Este hidrocarboneto policíclico (CPPF) dá origem ao colesterol (COL). O COL é
um esteroide que, por sua vez, dá origem a uma série de hormônios esteroides,
incluindo a testosterona. Portanto, percebeu onde quero chegar? Ainda não,
então continue a leitura.
O que alguns
sabem, mas esquecem?
O colesterol (COL), inicialmente, dá origem a
pregnenolona, cujo etapa é regulada pelo hormônio adrenocorticotrópico (ACTH)
dependente de adenosina monofosfato cíclico (AMPc), sintetizado pelas células
corticotrópicas da adeno-hipófise. O ACTH pode estimular a glândula suprarrenal
quanto a produção de cortisol e aldosterona. O cortisol é produzido pelo córtex
adrenal, na zona fasciculada, sendo apelidado de “hormônio do estresse”. A
aldosterona é produzida pelo córtex da glândula adrenal, na zona glomerulosa, cujo
função é manter a homeostase do potássio, sódio e hidrogênio dos líquidos
corporais.
Ao mesmo tempo, sob ação do ACTH, a glândula
suprarrenal também produz andrógenos (androgênios). Quer dizer, obtém-se o desidroepiandrosterona
(DHEA), que dá origem à testosterona e androstenodiona. Vejam, todos os
hormônios mencionados (cortisol, aldosterona, DHEA, testosterona e
androstenodiona) tem origem no colesterol (COL). Percebeu, agora, onde quero
chegar? Quase? Então continue a leitura.
O que
quase ninguém sabe?
A pregnenolona, a partir do COL, sofre uma
sequência de reações químicas nas mitocôndrias e no retículo endoplasmático da
célula adrenal, dando origem aos hormônios citados anteriormente.

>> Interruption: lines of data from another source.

Hydrolases: acting on ester bonds (EC 3.1) in the metabolic network rhea_CLOD6 of Clostridioides difficile (strain 630) (Peptoclostridium difficile)

- D-aminoacyl-tRNA deacylase: a tRNA + a D-alpha-amino acid <=> a D-aminoacyl-tRNA + H2O [generic compartment 1]. Genes: CD630_27430. EC 3.1.1.96
- D-aminoacyl-tRNA deacylase: glycyl-tRNA(Ala) + H2O <=> tRNA(Ala) + glycine [generic compartment 1]. Genes: CD630_27430. EC 3.1.1.96
- peptidyl-tRNA hydrolase: a tRNA + an N-acyl-L-amino acid <=> an N-acyl-L-alpha-aminoacyl-tRNA + H2O [generic compartment 1]. Genes: CD630_35020. EC 3.1.1.29
- fructose-bisphosphatase: beta-D-fructose 6-phosphate + phosphate <=> beta-D-fructose 1,6-bisphosphate + H2O [generic compartment 1]. Genes: CD630_11910. EC 3.1.3.11
112. isopentadecanoyl-phosphatidylserine decarboxylase (PSDI15), EC 4.1.1.65
   H+ + Phosphatidylserine (13-methyl-tetradecanoyl, iso-C15) -> CO2 + Phosphatidylethanolamine (13-methyl-tetradecanoyl, iso-C15)  (cytosol)
   Genes: L236_RS0100330 or WP_024120067.1

113. isohexadecanoyl-glycerol-3-phosphate O-acyltransferase (G3PATI16), EC 2.3.1.15
   Glycerol 3-phosphate + H+ + fa6coa,Iso-C16:0 CoA Isohexadecanoyl-CoA -> 1-isohexadecanoyl-sn-glycerol 3-phosphate (14-methyl-pentadecanoyl, iso-C16) + CoA  (cytosol)
   Genes: WP_024121591.1 or (L236_RS0109330 and L236_RS0108005)

114. isohexadecanoyl-1-acylglycerol-3-phosphate O-acyltransferase (ACOAAGPATI16), EC 2.3.1.51
   1-isohexadecanoyl-sn-glycerol 3-phosphate (14-methyl-pentadecanoyl, iso-C16) + fa6coa,Iso-C16:0 CoA Isohexadecanoyl-CoA -> CoA + H+ + 1,2-diisohexadecanoyl-sn-glycerol 3-phosphate (14-methyl-pentadecanoyl, iso-C16)  (cytosol)
   Genes: WP_024120737.1 or L236_RS0104345

115. isohexadecanoyl-phosphatidate cytidylyltransferase (DASYNI16), EC 2.7.7.41
   CTP + H+ + 1,2-diisohexadecanoyl-sn-glycerol 3-phosphate (14-methyl-pentadecanoyl, iso-C16) -> CDP-1,2-diisohexadecanoylglycerol (14-methyl-pentadecanoyl, iso-C16) + Diphosphate  (cytosol)
   Genes: WP_024121422.1 or L236_RS0108340

116. isohexadecanoyl-CDPdiacylglycerolsn-glycerol-3-phosphate 3-phosphatidyltransferase (PGSAI16), EC 2.7.8.5
   CDP-1,2-diisohexadecanoylglycerol (14-methyl-pentadecanoyl, iso-C16) + Glycerol 3-phosphate -> CMP + H+ + Phosphatidylglycerophosphate (14-methylpentadecanoyl, iso-C16)  (cytosol)
   Genes: WP_024121454.1 or L236_RS0108525

117. isohexadecanoyl-Phosphatidylglycerophosphate phosphohydrolase (PGPPI16), EC 3.1.3.27
   H2O + Phosphatidylglycerophosphate (14-methylpentadecanoyl, iso-C16) -> Phosphatidylglycerol (14-methylpentadecanoyl, iso-C16) + phosphate  (cytosol)
   Genes: HC660_RS16245 or HC660_RS10795

118. isohexadecanoyl-CDPdiacylglycerol-serine O-phosphatidyltransferase (PSSAI16), EC 2.7.8.8
   CDP-1,2-diisohexadecanoylglycerol (14-methyl-pentadecanoyl, iso-C16) + L-serine -> CMP + H+ + Phosphatidylserine (14-methyl-pentadecanoyl, iso-C16)  (cytosol)
   Genes: WP_024120065.1 or L236_RS0100320

119. isohexadecanoyl-phosphatidylserine decarboxylase (PSDI16), EC 4.1.1.65
   H+ + Phosphatidylserine (14-methyl-pentadecanoyl, iso-C16) -> CO2 + Phosphatidylethanolamine (14-methyl-pentadecanoyl, iso-C16)  (cytosol)
   Genes: WP_024120067.1 or L236_RS0100330

120. isoheptadecanoyl-glycerol-3-phosphate O-acyltransferase (G3PATI17), EC 2.3.1.15
   Glycerol 3-phosphate + fa11coa, Iso-C17:0 CoA Isoheptadecanoyl-CoA -> 1-isoheptadecanoyl-sn-glycerol 3-phosphate (15-methyl-hexadecanoyl, iso-C17) + CoA  (cytosol)
   Genes: WP_024121591.1 or (L236_RS0109330 and L236_RS0108005)

121. isoheptadecanoyl-1-acylglycerol-3-phosphate O-acyltransferase (ACOAAGPATI17), EC 2.3.1.51
   1-isoheptadecanoyl-sn-glycerol 3-phosphate (15-methyl-hexadecanoyl, iso-C17) + fa11coa, Iso-C17:0 CoA Isoheptadecanoyl-CoA -> CoA + 1,2-diisoheptadecanoyl-sn-glycerol 3-phosphate (15-methyl-hexadecanoyl, iso-C17)  (cytosol)
   Genes: WP_024120737.1 or L236_RS0104345

122. isoheptadecanoyl-phosphatidate cytidylyltransferase (DASYNI17), EC 2.7.7.41
   CTP + H+ + 1,2-diisoheptadecanoyl-sn-glycerol 3-phosphate (15-methyl-hexadecanoyl, iso-C17) -> CDP-1,2-diisoheptadecanoylglycerol (15-methyl-hexadecanoyl, iso-C17) + Diphosphate  (cytosol)
   Genes: L236_RS0108340 or WP_024121422.1

123. isoheptadecanoyl-CDPdiacylglycerolsn-glycerol-3-phosphate 3-phosphatidyltransferase (PGSAI17), EC 2.7.8.5
   CDP-1,2-diisoheptadecanoylglycerol (15-methyl-hexadecanoyl, iso-C17) + Glycerol 3-phosphate -> CMP + H+ + Phosphatidylglycerophosphate (15-methyl-hexadecanoyl, iso-C17)  (cytosol)
   Genes: L236_RS0108525 or WP_024121454.1

124. isoheptadecanoyl-Phosphatidylglycerophosphate phosphohydrolase (PGPPI17), EC 3.1.3.27
   H2O + Phosphatidylglycerophosphate (15-methyl-hexadecanoyl, iso-C17) -> Phosphatidylglycerol (15-methyl-hexadecanoyl, iso-C17) + phosphate  (cytosol)
   Genes: HC660_RS10795 or HC660_RS16245

125. isoheptadecanoyl-CDPdiacylglycerol-serine O-phosphatidyltransferase (PSSAI17), EC 2.7.8.8
   CDP-1,2-diisoheptadecanoylglycerol (15-methyl-hexadecanoyl, iso-C17) + L-serine -> CMP + H+ + Phosphatidylserine (15-methyl-hexadecanoyl, iso-C17)  (cytosol)
   Genes: WP_024120065.1 or L236_RS0100320

126. isoheptadecanoyl-phosphatidylserine decarboxylase (PSDI17), EC 4.1.1.65
   H+ + Phosphatidylserine (15-methyl-hexadecanoyl, iso-C17) -> CO2 + Phosphatidylethanolamine (15-methyl-hexadecanoyl, iso-C17)  (cytosol)
   Genes: L236_RS0100330 or WP_024120067.1

127. isoheptadecanoyl-phosphatidic acid phosphatase (PAI17P), EC 3.1.3.4
   H2O + 1,2-diisoheptadecanoyl-sn-glycerol 3-phosphate (15-methyl-hexadecanoyl, iso-C17) -> 1,2-Diisoheptadecanoyl-sn-glycerol + phosphate  (cytosol)

128. isoheptadecanoyl-Diacylglycerol kinase (IHDGK), EC 2.7.1.107
   1,2-Diisoheptadecanoyl-sn-glycerol + ATP -> ADP + H+ + 1,2-diisoheptadecanoyl-sn-glycerol 3-phosphate (15-methyl-hexadecanoyl, iso-C17)  (cytosol)
   Genes: WP_010333270.1 or L236_RS0112290

129. glycerol-3-phosphate cytidylyltransferase (G3PCT), EC 2.7.7.39
   CTP + Glycerol 3-phosphate + H+ -> CDPglycerol + Diphosphate  (cytosol)
   Genes: WP_024123054.1 or L236_RS0118045

130. Glycerol-3-Phosphate Dehydrogenase (NAD) (G3PD1), EC 1.1.1.94
   Glycerol 3-phosphate + NAD+ <-> Dihydroxyacetone phosphate + H+ + NADH  (cytosol)
   Genes: L236_RS0110955 or L236_RS0110955

131. Alkaline Phosphatase (ALKP), EC 3.1.3.1
   Dihydroxyacetone phosphate + H2O -> glycerone + phosphate  (cytosol)
   Genes: WP_024120099.1 or L236_RS0104280 or WP_024120724.1

132. Acyl-CoA:glycerone-phosphate O-acyltransferase (GPOAT)
   Acyl coenzyme A + Dihydroxyacetone phosphate <-> 1-acylglycerone 3-phosphate(2-) + CoA + H+  (cytosol)
   Genes: WP_024121799.1 or L236_RS0110485

133. glycerol-3-phosphate dehydrogenase (NADP) (G3PD2), EC 1.1.1.94
   Glycerol 3-phosphate + NADP+ -> Dihydroxyacetone phosphate + H+ + NADPH  (cytosol)
   Genes: L236_RS0110955 or L236_RS0110955

134. glycerol-3-phosphate dehydrogenase (ubiquinone-8) (G3PD5), EC 1.1.99.5
   Glycerol 3-phosphate + Ubiquinone-8 -> Dihydroxyacetone phosphate + Ubiquinol-8  (cytosol)
   Genes: WP_024121874.1

135. glycerol 3 phosphate dehydrogenase FAD irreversible (G3PD8i)
   FAD + Glycerol 3-phosphate -> Dihydroxyacetone phosphate + FADH2  (cytosol)
   Genes: WP_024121874.1

136. Phosphatidylserine syntase (n-C14:0) (PSSA140), EC 2.7.8.8
   CDP-1,2-ditetradecanoylglycerol + L-serine -> CMP + H+ + phosphatidylserine (ditetradecanoyl, n-C14:0)  (cytosol)
   Genes: WP_024120065.1 or L236_RS0100320

137. Phosphatidylserine decarboxylase (n-C14:0) (PSD140), EC 4.1.1.65
   H+ + phosphatidylserine (ditetradecanoyl, n-C14:0) -> CO2 + phosphatidylethanolamine (ditetradecanoyl, n-C14:0)  (cytosol)
   Genes: L236_RS0100330 or WP_024120067.1

138. anteisopentadecanoyl-UDP-glucosyltransferase (monoglucosyl) (AIPDUDPMG)
   1,2-Dianteisopentadecanoyl-sn-glycerol + UDPglucose <-> H+ + Monoglucosyl-1,2 dianteisopentadecanoylglycerol + UDP  (cytosol)
   Genes: L236_RS0110490 or L236_RS0106625

139. anteisopentadecanoyl-UDP-glucosyltransferase (diglucosyl) (AIPDUDPG)
   Monoglucosyl-1,2 dianteisopentadecanoylglycerol + UDPglucose <-> Diglucosyl-1,2 dianteisopentadecanoylglycerol + H+ + UDP  (cytosol)
   Genes: L236_RS0110490 or L236_RS0106625

140. apolipoprotein N acyl transferase (APAT), EC 2.3.1.-
   Acetyl-CoA + H2O + 2,3,4,5-Tetrahydrodipicolinate <-> N Acetyl L 2 amino 6 oxopimelate + CoA  (cytosol)
   Genes: WP_024121226.1 or L236_RS0107110

141. 6-carboxyhexanoate-CoA ligase (CHCOAL), EC 6.2.1.14
   ATP + CoA + Pimelate -> AMP + Pimeloyl-CoA + Diphosphate  (cytosol)
   Genes: L236_RS0109400 or L236_RS0115105

142. CTP:D-fructose-6-phosphate 1-phosphotransferase (CTPF6PT)
   CTP + D-Fructose 6-phosphate <-> CDP + D-Fructose 1,6-bisphosphate + H+  (cytosol)
   Genes: L236_RS0121130 or WP_024123593.1 or L236_RS0121135

143. diacylglycerol kinase (n-C12:0) (DAGK120), EC 2.7.1.107
   1,2-Diacyl-sn-glycerol (didodecanoyl, n-C12:0) + ATP -> ADP + H+ + 1,2-didodecanoyl-sn-glycerol 3-phosphate  (cytosol)
   Genes: L236_RS0112290 or WP_010333270.1

144. diacylglycerol kinase (n-C14:0) (DAGK140), EC 2.7.1.107
   1,2-Diacyl-sn-glycerol (ditetradecanoyl, n-C14:0) + ATP -> ADP + H+ + 1,2-ditetradecanoyl-sn-glycerol 3-phosphate  (cytosol)
   Genes: WP_010333270.1 or L236_RS0112290
Mixed, incl. Valine transport, and Branched-chain amino acid transport, AzlD: cydB (Cytochrome d ubiquinol oxidase subunit 2); APG90508.1 (Branched-chain amino acid permease); APG90509.1 (Hypothetical protein); APG90676.1 (Hypothetical protein); APG90679.1 (Alkaline phosphatase protein); APG90833.1 (protein-S-isoprenylcysteine methyltransferase); APG90834.1 (Transmembrane protein); APG90835.1 (Transmembrane protein); APG90836.1 (Hypothetical protein); APG91067.1 (Hypothetical protein); APG91573.1 (Hypothetical protein); APG91574.1 (Import inner membrane translocase subunit Tim44); APG91725.1 (Hypothetical protein); APG91726.1 (Transmembrane protein); APG91727.1 (Branched-chain amino acid permease); APG91730.1 (Glyoxalase/bleomycin resistance protein/dioxygenase); APG91771.1 (Hypothetical protein); APG91772.1 (Cysteine desulfurase); APG92401.1 (Permease of the drug/metabolite transporter (DMT) superfamily); fdxA (Ferredoxin-2)
Mixed, incl. Valine transport, and Branched-chain amino acid transport, AzlD: APG90508.1 (Branched-chain amino acid permease); APG90509.1 (Hypothetical protein); APG90676.1 (Hypothetical protein); APG90679.1 (Alkaline phosphatase protein); APG91067.1 (Hypothetical protein); APG91573.1 (Hypothetical protein); APG91574.1 (Import inner membrane translocase subunit Tim44); APG91725.1 (Hypothetical protein); APG91726.1 (Transmembrane protein); APG91727.1 (Branched-chain amino acid permease); APG91730.1 (Glyoxalase/bleomycin resistance protein/dioxygenase); APG92401.1 (Permease of the drug/metabolite transporter (DMT) superfamily)
Mixed, incl. Valine transport, and Tim44-like domain: APG90508.1 (Branched-chain amino acid permease); APG90509.1 (Hypothetical protein); APG91573.1 (Hypothetical protein); APG91574.1 (Import inner membrane translocase subunit Tim44); APG92401.1 (Permease of the drug/metabolite transporter (DMT) superfamily)
Mixed, incl. 3Fe-4S, and Isoprenylcysteine carboxyl methyltransferase (ICMT) family: cydB (Cytochrome d ubiquinol oxidase subunit 2); APG90833.1 (protein-S-isoprenylcysteine methyltransferase); APG90834.1 (Transmembrane protein); APG90835.1 (Transmembrane protein); APG90836.1 (Hypothetical protein); APG91771.1 (Hypothetical protein); APG91772.1 (Cysteine desulfurase); fdxA (Ferredoxin-2)
Mixed, incl. PP-loop family, and Helicase HerA, central domain: APG90372.1 (TetR family transcriptional regulator); APG91298.1 (Inositol monophosphatase family protein); ttcA (tRNA 2-thiocytidine biosynthesis protein TtcA); APG91302.1 (Hypothetical protein); APG91303.1 (Hypothetical protein); APG91304.1 (Hypothetical protein)
Mixed, incl. Aldo/keto reductase family, and CBS domain: APG89596.1 (Hypothetical protein); APG89597.1 (Periplasmic protein-like protein); APG89598.1 (Transmembrane protein); APG89599.1 (Transmembrane protein); APG89616.1 (Glyoxalase/bleomycin resistance protein/dioxygenase); APG89617.1 (Hypothetical protein); APG89618.1 (Hypothetical protein); linC (2,5-dichloro-2,5-cyclohexadiene-1,4-diol dehydrogenase); APG89620.1 (Hypothetical protein); APG89621.1 (Oxidoreductase YajO); APG89794.1 (YbaK/aminoacyl-tRNA synthetase associated region); APG89795.1 (Isoprenylcysteine carboxyl methyltransferase); APG89796.1 (NTP pyrophosphohydrolases including oxidative damage repair enzyme); APG89797.1 (Aldo/keto reductase); APG89798.1 (IMPACT family member in pol 5'region); APG90098.1 (Hypothetical protein); APG90099.1 (Hypothetical protein); APG90101.1 (Hypothetical protein); ohrR (Organic hydroperoxide resistance transcriptional regulator); APG90344.1 (OsmC-like organic hydroperoxide resistance protein); dkgB (2,5-diketo-D-gluconic acid reductase B); tam (Trans-aconitate 2-methyltransferase); APG90393.1 (Hypothetical protein); APG90394.1 (Hypothetical protein); APG90395.1 (Hypothetical protein); APG90396.1 (Hypothetical protein); APG90516.1 (Aldo/keto reductase); APG90824.1 (Hypothetical protein); APG90825.1 (Serine protein kinase protein); APG90826.1 (Hypothetical protein); APG90827.1 (SpoVR family protein); APG90846.1 (Inosine-5`-monophosphate dehydrogenase protein); APG91252.1 (General stress protein 69); APG91345.1 (Hypothetical protein); APG91524.1 (Inosine-5'-monophosphate dehydrogenase); APG91583.1 (Inosine-5'-monophosphate dehydrogenase GuaB); APG91628.1 (SAM-dependent methyltransferase protein); APG91629.1 (Aldo/keto reductase); APG91630.1 (Signal peptide protein); APG91669.1 (Aldo-keto reductase family protein); APG91839.1 (Hypothetical protein); APG91842.1 (Inosine-5'-monophosphate dehydrogenase); APG92340.1 (Oxidoreductase YqkF); APG92525.1 (Oxidoreductase YajO); APG92677.1 (Hypothetical protein); APG92678.1 (Hypothetical protein); APG92679.1 (Hypothetical protein); APG92680.1 (Hypothetical protein); APG92681.1 (Hypothetical protein)
Mixed, incl. Aldo/keto reductase family, and Domain of unknown function (DUF892): APG89616.1 (Glyoxalase/bleomycin resistance protein/dioxygenase); APG89617.1 (Hypothetical protein); APG89618.1 (Hypothetical protein); linC (2,5-dichloro-2,5-cyclohexadiene-1,4-diol dehydrogenase); APG89620.1 (Hypothetical protein); APG89621.1 (Oxidoreductase YajO); APG89794.1 (YbaK/aminoacyl-tRNA synthetase associated region); APG89795.1 (Isoprenylcysteine carboxyl methyltransferase); APG89796.1 (NTP pyrophosphohydrolases including oxidative damage repair enzyme); APG89797.1 (Aldo/keto reductase); APG89798.1 (IMPACT family member in pol 5'region); ohrR (Organic hydroperoxide resistance transcriptional regulator); APG90344.1 (OsmC-like organic hydroperoxide resistance protein); dkgB (2,5-diketo-D-gluconic acid reductase B); tam (Trans-aconitate 2-methyltransferase); APG90516.1 (Aldo/keto reductase); APG90824.1 (Hypothetical protein); APG90825.1 (Serine protein kinase protein); APG90826.1 (Hypothetical protein); APG90827.1 (SpoVR family protein); APG91252.1 (General stress protein 69); APG91628.1 (SAM-dependent methyltransferase protein); APG91629.1 (Aldo/keto reductase); APG91630.1 (Signal peptide protein); APG91669.1 (Aldo-keto reductase family protein); APG92340.1 (Oxidoreductase YqkF); APG92525.1 (Oxidoreductase YajO); APG92677.1 (Hypothetical protein); APG92678.1 (Hypothetical protein); APG92679.1 (Hypothetical protein); APG92680.1 (Hypothetical protein); APG92681.1 (Hypothetical protein)
Mixed, incl. Aldo/keto reductase family, and OsmC/Ohr family: APG89621.1 (Oxidoreductase YajO); APG89794.1 (YbaK/aminoacyl-tRNA synthetase associated region); APG89795.1 (Isoprenylcysteine carboxyl methyltransferase); APG89796.1 (NTP pyrophosphohydrolases including oxidative damage repair enzyme); APG89797.1 (Aldo/keto reductase); APG89798.1 (IMPACT family member in pol 5'region); ohrR (Organic hydroperoxide resistance transcriptional regulator); APG90344.1 (OsmC-like organic hydroperoxide resistance protein); dkgB (2,5-diketo-D-gluconic acid reductase B); APG90516.1 (Aldo/keto reductase); APG90824.1 (Hypothetical protein); APG90825.1 (Serine protein kinase protein); APG90826.1 (Hypothetical protein); APG90827.1 (SpoVR family protein); APG91252.1 (General stress protein 69); APG91628.1 (SAM-dependent methyltransferase protein); APG91629.1 (Aldo/keto reductase); APG91630.1 (Signal peptide protein); APG91669.1 (Aldo-keto reductase family protein); APG92340.1 (Oxidoreductase YqkF); APG92525.1 (Oxidoreductase YajO)
Mixed, incl. Aldo/keto reductase family, and OsmC/Ohr family: APG89621.1 (Oxidoreductase YajO); ohrR (Organic hydroperoxide resistance transcriptional regulator); APG90344.1 (OsmC-like organic hydroperoxide resistance protein); dkgB (2,5-diketo-D-gluconic acid reductase B); APG90516.1 (Aldo/keto reductase); APG90824.1 (Hypothetical protein); APG90825.1 (Serine protein kinase protein); APG90826.1 (Hypothetical protein); APG90827.1 (SpoVR family protein); APG91252.1 (General stress protein 69); APG91628.1 (SAM-dependent methyltransferase protein); APG91629.1 (Aldo/keto reductase); APG91630.1 (Signal peptide protein); APG91669.1 (Aldo-keto reductase family protein); APG92340.1 (Oxidoreductase YqkF); APG92525.1 (Oxidoreductase YajO)
Aldo/keto reductase family: APG89621.1 (Oxidoreductase YajO); dkgB (2,5-diketo-D-gluconic acid reductase B); APG90516.1 (Aldo/keto reductase); APG91252.1 (General stress protein 69); APG91628.1 (SAM-dependent methyltransferase protein); APG91629.1 (Aldo/keto reductase); APG91630.1 (Signal peptide protein); APG91669.1 (Aldo-keto reductase family protein); APG92340.1 (Oxidoreductase YqkF); APG92525.1 (Oxidoreductase YajO)
# Mycolic acid biosynthesis - Ruminococcaceae bacterium CPB6
KEGG pathway rbp00074
Organism: Ruminococcaceae bacterium CPB6 (Prokaryotes > Bacteria > Clostridia > unclassified Oscillospiraceae)
Class: Metabolism > Lipid metabolism

[Reactions]
Malonyl-CoA + Acyl-carrier protein => Malonyl-[acyl-carrier protein]. Malonyl-CoA + Acyl-carrier protein <=> CoA + Malonyl-[acyl-carrier protein] (R01626, EC 2.3.1.39). Catalysed by [acyl-carrier-protein] S-malonyltransferase: B6259_05570.
Apo-[acyl-carrier protein] => Acyl-carrier protein. CoA + Apo-[acyl-carrier protein] <=> Adenosine 3',5'-bisphosphate + Acyl-carrier protein (R01625, EC 2.7.8.7). Catalysed by holo-[acyl-carrier protein] synthase: B6259_08290.

[Other genes on the map]
B6259_05580: hypothetical protein [K02078]
B6259_08845: acyl carrier protein [K02078]
# alpha-Linolenic acid metabolism - Anopheles nili
KEGG pathway anil00592
Organism: Anopheles nili (Eukaryotes > Animals > Insects > Diptera)
Only part of this genome's gene assignments is listed here.
Class: Metabolism > Lipid metabolism

Reactions
- Phosphatidylcholine => (9Z,12Z,15Z)-Octadecatrienoic acid. Phosphatidylcholine + H2O <=> 1-Acyl-sn-glycero-3-phosphocholine + (9Z,12Z,15Z)-Octadecatrienoic acid (R07859, EC 3.1.1.4). Catalysed by calcium-independent phospholipase A2: iPLA2-VIA (128724421).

Contudo, as
quantidades realmente expressivas de testosterona circulantes são observadas em
homens, produzidas pelas células de Leydig dos testículos, porém existem dois
períodos distintos de produção: fetal e adultos.
As
células de Leydig fetais produzem altos níveis de andrógenos, que são
necessárias para o desenvolvimento da genitália masculina e “masculinização”
cerebral (quer dizer, desenvolvimento de padrões característicos masculinos).
Após o período pós-natal, ocorre um declínio no número de células de Leydig e,
consequentemente, nos níveis de testosterona. Na juventude, os níveis de
testosterona começam a subir novamente, quando atingem determinado “pico” no
indivíduo adulto jovem ou de meia-idade. No período fetal e inicial da
juventude, não é necessário o LH para o desenvolvimento das células de Leydig,
que simplesmente respondem produzindo testosterona. Tardiamente, contudo, o LH
entra em ação, ligando em receptores nas células de Leydig e produzindo a
testosterona.
Com base nesse conhecimento científico e, na
realidade, de fisiologia neuroendócrina básica, porque jovens e adolescentes
“caem” no uso (e abuso) de esteroides anabólicos sintéticos de testosterona?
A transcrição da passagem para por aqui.